I spent five months living in Gamboa, Panama during the dry season from January to May, 1983. I was one of three field assistants hired by Dr. Jim Karr to help him with a study of lowland tropical birds along the Panama Canal. We mist-netted hundreds of birds that represented more than fifty different species. We collected data on humidity, insect and fruit abundance, and vegetation. Jim was interested in the local movements of resident birds in relation to microhabitat conditions.
So what was the conclusion of all those net hours? I never learned if our specific research results were published. I do know that other tropical biologists followed along with more and different studies of birds. Hundreds of researchers continue to study a range of plants and animals and ecological processes in Gamboa, along Pipeline Road, on Barro Colorado Island, and beyond. Noriega is gone from Panama and the 60,000-acre Canal Zone was returned to the Republic of Panama, and they are in the midst of a huge expansion of the Canal. Protection of the canal's watershed and the tropical plants and animals that live there are part of their expansion plan. I like to think that our bit of information on birds and their habitats contributed, even if in a small way, to conserving lands along the canal.
A rosy thrush-tanager
I was 22 years old during this Panama adventure. The experience shaped my views on conservation and culture, well-beyond birds. On a couple occasions we crossed paths with poachers; once we passed two locals with a bag full of dead birds. We saw peasants eking out a living on the edge of cleared tropical forest. We played soccer on Friday afternoons in Gamboa, with other researchers and local Panamanians, followed by refreshments and conversation at the Gamboa Country Club.I learned about the Kuna people, while living on one of their palm-covered islands and touring their islands in a dug-out canoe. I hiked in the highlands of Chirique, led by a young Panamanian, Jose Fernandez, eager to show us the quetzals and other birds living on his family land. I saw pastured cows on steep slopes, denuded of tropical forest. I watched ships travel through the Panama Canal and was involved inadvertently in a U.S. Army war game.

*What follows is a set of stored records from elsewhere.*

Pentose phosphate pathway in Methylobacillus flagellatus KT

Genome GCF_000013705.1 (Betaproteobacteria); 7 of 8 orthologous groups present.

- Zwf, Glucose-6-phosphate dehydrogenase (COG0364; EC 1.1.1.49): MFLA_RS04700 (WP_011479282.1, 492 aa)
  D-glucose 6-phosphate + NADP(+) = 6-phospho-D-glucono-1,5-lactone + NADPH + H(+)
- Pgl, 6-phosphogluconolactonase (COG0363; EC 3.1.1.31): MFLA_RS04710 (WP_011479284.1, 235 aa)
  6-phospho-D-glucono-1,5-lactone + H2O = 6-phospho-D-gluconate + H(+)
- Gnd, 6-phosphogluconate dehydrogenase (COG0362; EC 1.1.1.44): MFLA_RS13245 (WP_048811761.1, 503 aa)
  6-phospho-D-gluconate + NADP(+) = D-ribulose 5-phosphate + CO2 + NADPH
- Rpe, Ribulose-5-phosphate 3-epimerase (COG0036; EC 5.1.3.1): MFLA_RS12615 (WP_011480690.1, 232 aa)
  D-ribulose 5-phosphate = D-xylulose 5-phosphate
- RpiA, Ribose 5-phosphate isomerase A (COG0120; EC 5.3.1.6): MFLA_RS00680 (WP_011478497.1, 219 aa), MFLA_RS04925 (WP_011479327.1, 230 aa)
  aldehydo-D-ribose 5-phosphate = D-ribulose 5-phosphate
- TktA, Transketolase (COG0021; EC 2.2.1.1): MFLA_RS11485 (WP_011480470.1, 663 aa)
  D-sedoheptulose 7-phosphate + D-glyceraldehyde 3-phosphate = aldehydo-D-ribose 5-phosphate + D-xylulose 5-phosphate
- TalB, Transaldolase (COG0176; EC 2.2.1.2): MFLA_RS08480 (WP_011479877.1, 316 aa)
  D-sedoheptulose 7-phosphate + D-glyceraldehyde 3-phosphate = D-erythrose 4-phosphate + beta-D-fructose 6-phosphate
Not found in this genome: RpiB (COG0698)
Organism: Parascardovia denticolens DSM 10105 JCM 12538, genome GCF_001042675.1 (Actinomycetota); 8 of 8 orthologous groups of one pathway present.

- Zwf, Glucose-6-phosphate dehydrogenase (COG0364; EC 1.1.1.49): PSDT_RS00330 (WP_006288396.1, 522 aa)
- Pgl, 6-phosphogluconolactonase (COG0363; EC 3.1.1.31): PSDT_RS00315 (WP_006288399.1, 302 aa), PSDT_RS08110 (WP_006289001.1, 262 aa)
- Gnd, 6-phosphogluconate dehydrogenase (COG0362; EC 1.1.1.44): PSDT_RS00285 (WP_006290820.1, 494 aa)
- Rpe, Ribulose-5-phosphate 3-epimerase (COG0036; EC 5.1.3.1): PSDT_RS03990 (WP_006289239.1, 224 aa)
- RpiA, Ribose 5-phosphate isomerase A (COG0120; EC 5.3.1.6): PSDT_RS05955 (WP_036737531.1, 232 aa)
- RpiB, Ribose 5-phosphate isomerase B (COG0698; EC 5.3.1.6): PSDT_RS05130 (WP_006289006.1, 213 aa)
- TktA, Transketolase (COG0021; EC 2.2.1.1): PSDT_RS04180 (WP_006289193.1, 696 aa)
- TalB, Transaldolase (COG0176; EC 2.2.1.2): PSDT_RS04185 (WP_006289192.1, 370 aa)

Pathway or system: Pentose phosphate pathway.
Organism: Pyrolobus fumarii 1A, genome GCF_000223395.1 (Crenarchaeota); 1 of 8 orthologous groups of one pathway present.

- RpiA, Ribose 5-phosphate isomerase A (COG0120; EC 5.3.1.6): PYRFU_RS02960 (WP_014026148.1, 250 aa)
Not found in this genome: Zwf (COG0364), Pgl (COG0363), Gnd (COG0362), Rpe (COG0036), RpiB (COG0698), TktA (COG0021), TalB (COG0176)

Pathway or system: Pentose phosphate pathway.
Pentose phosphate pathway in Thermogladius calderae 1633

Genome GCF_000264495.1 (Crenarchaeota); 2 of 8 orthologous groups present.

- RpiA, Ribose 5-phosphate isomerase A (COG0120; EC 5.3.1.6): TCELL_RS00485 (WP_014736768.1, 243 aa)
  aldehydo-D-ribose 5-phosphate = D-ribulose 5-phosphate
- RpiB, Ribose 5-phosphate isomerase B (COG0698; EC 5.3.1.6): TCELL_RS00605 (WP_014736789.1, 155 aa)
  aldehydo-D-ribose 5-phosphate = D-ribulose 5-phosphate
Not found in this genome: Zwf (COG0364), Pgl (COG0363), Gnd (COG0362), Rpe (COG0036), TktA (COG0021), TalB (COG0176)
MapMan bin: RNA processing > messenger ribonucleoparticle (mRNP) export > TREX/THO mRNP trafficking complex > THO subcomplex
Species: Schrenkiella parvula
Database: MapMan bin assignment (PLAZA 5.0)
Identifier: 16.10.1.1
Parent terms: is a RNA processing > messenger ribonucleoparticle (mRNP) export > TREX/THO mRNP trafficking complex
Child terms with annotated genes: RNA processing > messenger ribonucleoparticle (mRNP) export > TREX/THO mRNP trafficking complex > THO subcomplex > component THOC1/HPR1 (1); RNA processing > messenger ribonucleoparticle (mRNP) export > TREX/THO mRNP trafficking complex > THO subcomplex > component THOC2/Tho2 (1); RNA processing > messenger ribonucleoparticle (mRNP) export > TREX/THO mRNP trafficking complex > THO subcomplex > component THOC3/Tex1 (1); RNA processing > messenger ribonucleoparticle (mRNP) export > TREX/THO mRNP trafficking complex > THO subcomplex > component THOC5 (2); RNA processing > messenger ribonucleoparticle (mRNP) export > TREX/THO mRNP trafficking complex > THO subcomplex > component THOC6 (1); RNA processing > messenger ribonucleoparticle (mRNP) export > TREX/THO mRNP trafficking complex > THO subcomplex > component THOC7 (1)

RNA processing > messenger ribonucleoparticle (mRNP) export > TREX/THO mRNP trafficking complex > THO subcomplex > component THOC1/HPR1 (1):
- Sp6g33550

RNA processing > messenger ribonucleoparticle (mRNP) export > TREX/THO mRNP trafficking complex > THO subcomplex > component THOC2/Tho2 (1):
- Sp1g23110

RNA processing > messenger ribonucleoparticle (mRNP) export > TREX/THO mRNP trafficking complex > THO subcomplex > component THOC3/Tex1 (1):
- Sp6g17980

RNA processing > messenger ribonucleoparticle (mRNP) export > TREX/THO mRNP trafficking complex > THO subcomplex > component THOC5 (2):
- Sp1g34090
- Sp2g07660

RNA processing > messenger ribonucleoparticle (mRNP) export > TREX/THO mRNP trafficking complex > THO subcomplex > component THOC6 (1):
Sp3g32810

RNA processing > messenger ribonucleoparticle (mRNP) export > TREX/THO mRNP trafficking complex > THO subcomplex > component THOC7 (1):
Sp3g02010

And then there were all the fantastic birds in brilliant colors, some with enormous bills and long tails and beautiful calls. Plus the army ants, leafcutter ants, lizards, armadillos, anteaters, monkeys, agoutis, coatimundis, sloths, tapir, butterflies, bees, huge trees, and lots and lots of lianas (woody vines). An amazing diversity of life, being edged out in many places by human needs, desires, and sometimes greed or ignorance. We continue, as a species, to search for that elusive ability to live in harmony with nature. In the tropics, that struggle is heightened by the diversity and complexity of species. Perhaps that is why my memories of Panama are so vivid and valuable to me, these thirty years later.

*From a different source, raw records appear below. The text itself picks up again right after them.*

243. Prontosil Glucuronide beta-glucuronidase  extracellular (PRONT_GLC_GLCAASEe)
   H2O + Prontosil Glucuronide => D-glucuronate + Prontosil  (extracellular space)
   Genes: 1033730.3.3951_55.peg

244. Propranolol Glucuronide beta-glucuronidase (PROPL_GLC_GLCAASE)
   H2O + Propranolol Glucuronide => D-glucuronate + Propranolol  (cytosol)
   Genes: 1033730.3.2359_56.peg or 1033730.3.3954_56.peg or 1033730.3.4593_56.peg

245. Propranolol Glucuronide beta-glucuronidase  extracellular (PROPL_GLC_GLCAASEe)
   H2O + Propranolol Glucuronide => D-glucuronate + Propranolol  (extracellular space)
   Genes: 1033730.3.3951_55.peg

246. Paroxetine Mii Glucuronide beta-glucuronidase (PRX_MII_GLC_GLCAASE)
   H2O + Paroxetine Mii Glucuronide => D-glucuronate + H+ + Paroxetine Mii  (cytosol)
   Genes: 1033730.3.2359_56.peg or 1033730.3.3954_56.peg or 1033730.3.4593_56.peg

247. Paroxetine Mii Glucuronide beta-glucuronidase  extracellular (PRX_MII_GLC_GLCAASEe)
   H2O + Paroxetine Mii Glucuronide => D-glucuronate + H+ + Paroxetine Mii  (extracellular space)
   Genes: 1033730.3.3951_55.peg

248. Paroxetine Mi Glucuronide beta-glucuronidase (PRX_MI_GLC_GLCAASE)
   H2O + Paroxetine Mi Glucuronide => D-glucuronate + H+ + Paroxetine Mi  (cytosol)
   Genes: 1033730.3.2359_56.peg or 1033730.3.3954_56.peg or 1033730.3.4593_56.peg

249. Paroxetine Mi Glucuronide beta-glucuronidase  extracellular (PRX_MI_GLC_GLCAASEe)
   H2O + Paroxetine Mi Glucuronide => D-glucuronate + H+ + Paroxetine Mi  (extracellular space)
   Genes: 1033730.3.3951_55.peg

250. pitavastatin-glucuronide beta-glucuronidase (PTVSTGLUC_GLCAASE)
   2 H2O + pitavastatin-glucuronide => 2 D-glucuronate + 2 H+ + pitavastatin  (cytosol)
   Genes: 1033730.3.2359_56.peg or 1033730.3.3954_56.peg or 1033730.3.4593_56.peg

251. pitavastatin-glucuronide beta-glucuronidase  extracellular (PTVSTGLUC_GLCAASEe)
   2 H2O + pitavastatin-glucuronide => 2 D-glucuronate + 2 H+ + pitavastatin  (extracellular space)
   Genes: 1033730.3.3951_55.peg

252. pravastatin glucuronide beta-glucuronidase (PVSGLUC_GLCAASE)
   H2O + pravastatin glucuronide => D-glucuronate + pravastatin  (cytosol)
   Genes: 1033730.3.2359_56.peg or 1033730.3.3954_56.peg or 1033730.3.4593_56.peg

253. pravastatin glucuronide beta-glucuronidase  extracellular (PVSGLUC_GLCAASEe)
   H2O + pravastatin glucuronide => D-glucuronate + pravastatin  (extracellular space)
   Genes: 1033730.3.3951_55.peg

254. Lactam N-Glucuronide Of R406 beta-glucuronidase (R406_GLC_GLCAASE)
   H2O + Lactam N-Glucuronide Of R406 => D-glucuronate + H+ + R406  (cytosol)
   Genes: 1033730.3.2359_56.peg or 1033730.3.3954_56.peg or 1033730.3.4593_56.peg

255. Lactam N-Glucuronide Of R406 beta-glucuronidase  extracellular (R406_GLC_GLCAASEe)
   H2O + Lactam N-Glucuronide Of R406 => D-glucuronate + H+ + R406  (extracellular space)
   Genes: 1033730.3.3951_55.peg

256. Glucuronide R529 beta-glucuronidase (R529_GLC_GLCAASE)
   H2O + Glucuronide R529 => D-glucuronate + H+ + R529  (cytosol)
   Genes: 1033730.3.2359_56.peg or 1033730.3.3954_56.peg or 1033730.3.4593_56.peg

257. Glucuronide R529 beta-glucuronidase  extracellular (R529_GLC_GLCAASEe)
   H2O + Glucuronide R529 => D-glucuronate + H+ + R529  (extracellular space)
   Genes: 1033730.3.3951_55.peg

258. Regorafenib-glucuronide beta-glucuronidase (REGFNB_GLC_GLCAASE)
   H2O + regorafenib-N-ß-glucuronide => D-glucuronate + H+ + Regorafenib  (cytosol)
   Genes: 1033730.3.2359_56.peg or 1033730.3.3954_56.peg or 1033730.3.4593_56.peg

259. Regorafenib-glucuronide beta-glucuronidase  extracellular (REGFNB_GLC_GLCAASEe)
   H2O + regorafenib-N-ß-glucuronide => D-glucuronate + H+ + Regorafenib  (extracellular space)
   Genes: 1033730.3.3951_55.peg

260. Repaglinide Acyl-Beta-D-Glucuronide beta-glucuronidase (REP_GLC_GLCAASE)
   H2O + Repaglinide Acyl-Beta-D-Glucuronide => D-glucuronate + H+ + Repaglinide  (cytosol)
   Genes: 1033730.3.2359_56.peg or 1033730.3.3954_56.peg or 1033730.3.4593_56.peg

261. Repaglinide Acyl-Beta-D-Glucuronide beta-glucuronidase  extracellular (REP_GLC_GLCAASEe)
   H2O + Repaglinide Acyl-Beta-D-Glucuronide => D-glucuronate + H+ + Repaglinide  (extracellular space)
   Genes: 1033730.3.3951_55.peg

262. SKF 104557 Carbamyl Glucuronide beta-glucuronidase (RPN_104557_CB_GLC_GLCAASE)
   H2O + SKF 104557 Carbamyl Glucuronide => CO2 + D-glucuronate + H+ + SKF 104557 (N-Despropyl Ropinirole)  (cytosol)
   Genes: 1033730.3.2359_56.peg or 1033730.3.3954_56.peg or 1033730.3.4593_56.peg

263. SKF 104557 Carbamyl Glucuronide beta-glucuronidase  extracellular (RPN_104557_CB_GLC_GLCAASEe)
   H2O + SKF 104557 Carbamyl Glucuronide => CO2 + D-glucuronate + H+ + SKF 104557 (N-Despropyl Ropinirole)  (extracellular space)
   Genes: 1033730.3.3951_55.peg

264. SKF 96990 Glucuronide beta-glucuronidase (RPN_96990_GLC_GLCAASE)
   H2O + SKF 96990 Glucuronide => D-glucuronate + SKF 96990  (cytosol)
   Genes: 1033730.3.2359_56.peg or 1033730.3.3954_56.peg or 1033730.3.4593_56.peg

265. SKF 96990 Glucuronide beta-glucuronidase  extracellular (RPN_96990_GLC_GLCAASEe)
   H2O + SKF 96990 Glucuronide => D-glucuronate + SKF 96990  (extracellular space)
   Genes: 1033730.3.3951_55.peg

266. SKF 89124 Glucuronide beta-glucuronidase (RPN_OH_GLC_GLCAASE)
   H2O + SKF 89124 Glucuronide => D-glucuronate + Hydroxy Ropinirole  (cytosol)
   Genes: 1033730.3.2359_56.peg or 1033730.3.3954_56.peg or 1033730.3.4593_56.peg

267. SKF 89124 Glucuronide beta-glucuronidase  extracellular (RPN_OH_GLC_GLCAASEe)
   H2O + SKF 89124 Glucuronide => D-glucuronate + Hydroxy Ropinirole  (extracellular space)
   Genes: 1033730.3.3951_55.peg

268. rosuvastatin-glucuronide beta-glucuronidase (RSVGLUC_GLCAASE)
   2 H2O + rosuvastatin-glucuronide => 2 D-glucuronate + 2 H+ + rosuvastatin  (cytosol)
   Genes: 1033730.3.2359_56.peg or 1033730.3.3954_56.peg or 1033730.3.4593_56.peg

269. rosuvastatin-glucuronide beta-glucuronidase  extracellular (RSVGLUC_GLCAASEe)
   2 H2O + rosuvastatin-glucuronide => 2 D-glucuronate + 2 H+ + rosuvastatin  (extracellular space)
   Genes: 1033730.3.3951_55.peg

270. R-6-Hydroxywarfarin Glucuronate beta-glucuronidase (R_6OH_WARF_GLC_GLCAASE)
   R-6-Hydroxywarfarin Glucuronate + H2O => R-6-Hydroxywarfarin + D-glucuronate + 2 H+  (cytosol)
   Genes: 1033730.3.2359_56.peg or 1033730.3.3954_56.peg or 1033730.3.4593_56.peg

271. R-6-Hydroxywarfarin Glucuronate beta-glucuronidase  extracellular (R_6OH_WARF_GLC_GLCAASEe)
   R-6-Hydroxywarfarin Glucuronate + H2O => R-6-Hydroxywarfarin + D-glucuronate + 2 H+  (extracellular space)
   Genes: 1033730.3.3951_55.peg

272. R-7-Hydroxy Warfarin Glucuronate beta-glucuronidase (R_7OH_WARF_GLC_GLCAASE)
   R-7-Hydroxy Warfarin Glucuronate + H2O => R-7-Hydroxywarfarin + D-glucuronate + 2 H+  (cytosol)
   Genes: 1033730.3.2359_56.peg or 1033730.3.3954_56.peg or 1033730.3.4593_56.peg

273. R-7-Hydroxy Warfarin Glucuronate beta-glucuronidase  extracellular (R_7OH_WARF_GLC_GLCAASEe)
   R-7-Hydroxy Warfarin Glucuronate + H2O => R-7-Hydroxywarfarin + D-glucuronate + 2 H+  (extracellular space)
   Genes: 1033730.3.3951_55.peg

274. R-8-Hydroxywarfarin Glucuronate beta-glucuronidase (R_8OH_WARF_GLC_GLCAASE)
   R-8-Hydroxywarfarin Glucuronate + H2O => R-8-Hydroxywarfarin + D-glucuronate + 2 H+  (cytosol)
   Genes: 1033730.3.2359_56.peg or 1033730.3.3954_56.peg or 1033730.3.4593_56.peg

275. R-8-Hydroxywarfarin Glucuronate beta-glucuronidase  extracellular (R_8OH_WARF_GLC_GLCAASEe)
   R-8-Hydroxywarfarin Glucuronate + H2O => R-8-Hydroxywarfarin + D-glucuronate + 2 H+  (extracellular space)
   Genes: 1033730.3.3951_55.peg

276. SCH 488128 beta-glucuronidase (SCH_488128_GLCAASE)
   H2O + SCH 488128 => Ezetimibe + D-glucuronate  (cytosol)
   Genes: 1033730.3.2359_56.peg or 1033730.3.3954_56.peg or 1033730.3.4593_56.peg

277. SCH 488128 beta-glucuronidase  extracellular (SCH_488128_GLCAASEe)
   H2O + SCH 488128 => Ezetimibe + D-glucuronate  (extracellular space)
   Genes: 1033730.3.3951_55.peg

My sister, Amy, standing next to a tropical tree on Barro Colorado Island, 1983
So, here is to the puffbird and the antbirds and the woodcreeper and all the other creatures in the tropics and beyond -- may we leave them more than enough habitat to thrive and just be.And the birds that I first saw along the Chagres River in Gamboa, those thirty years ago: wattled jacanas with the black body, yellow wings, and long toes; and a great kiskadee (a flycatcher).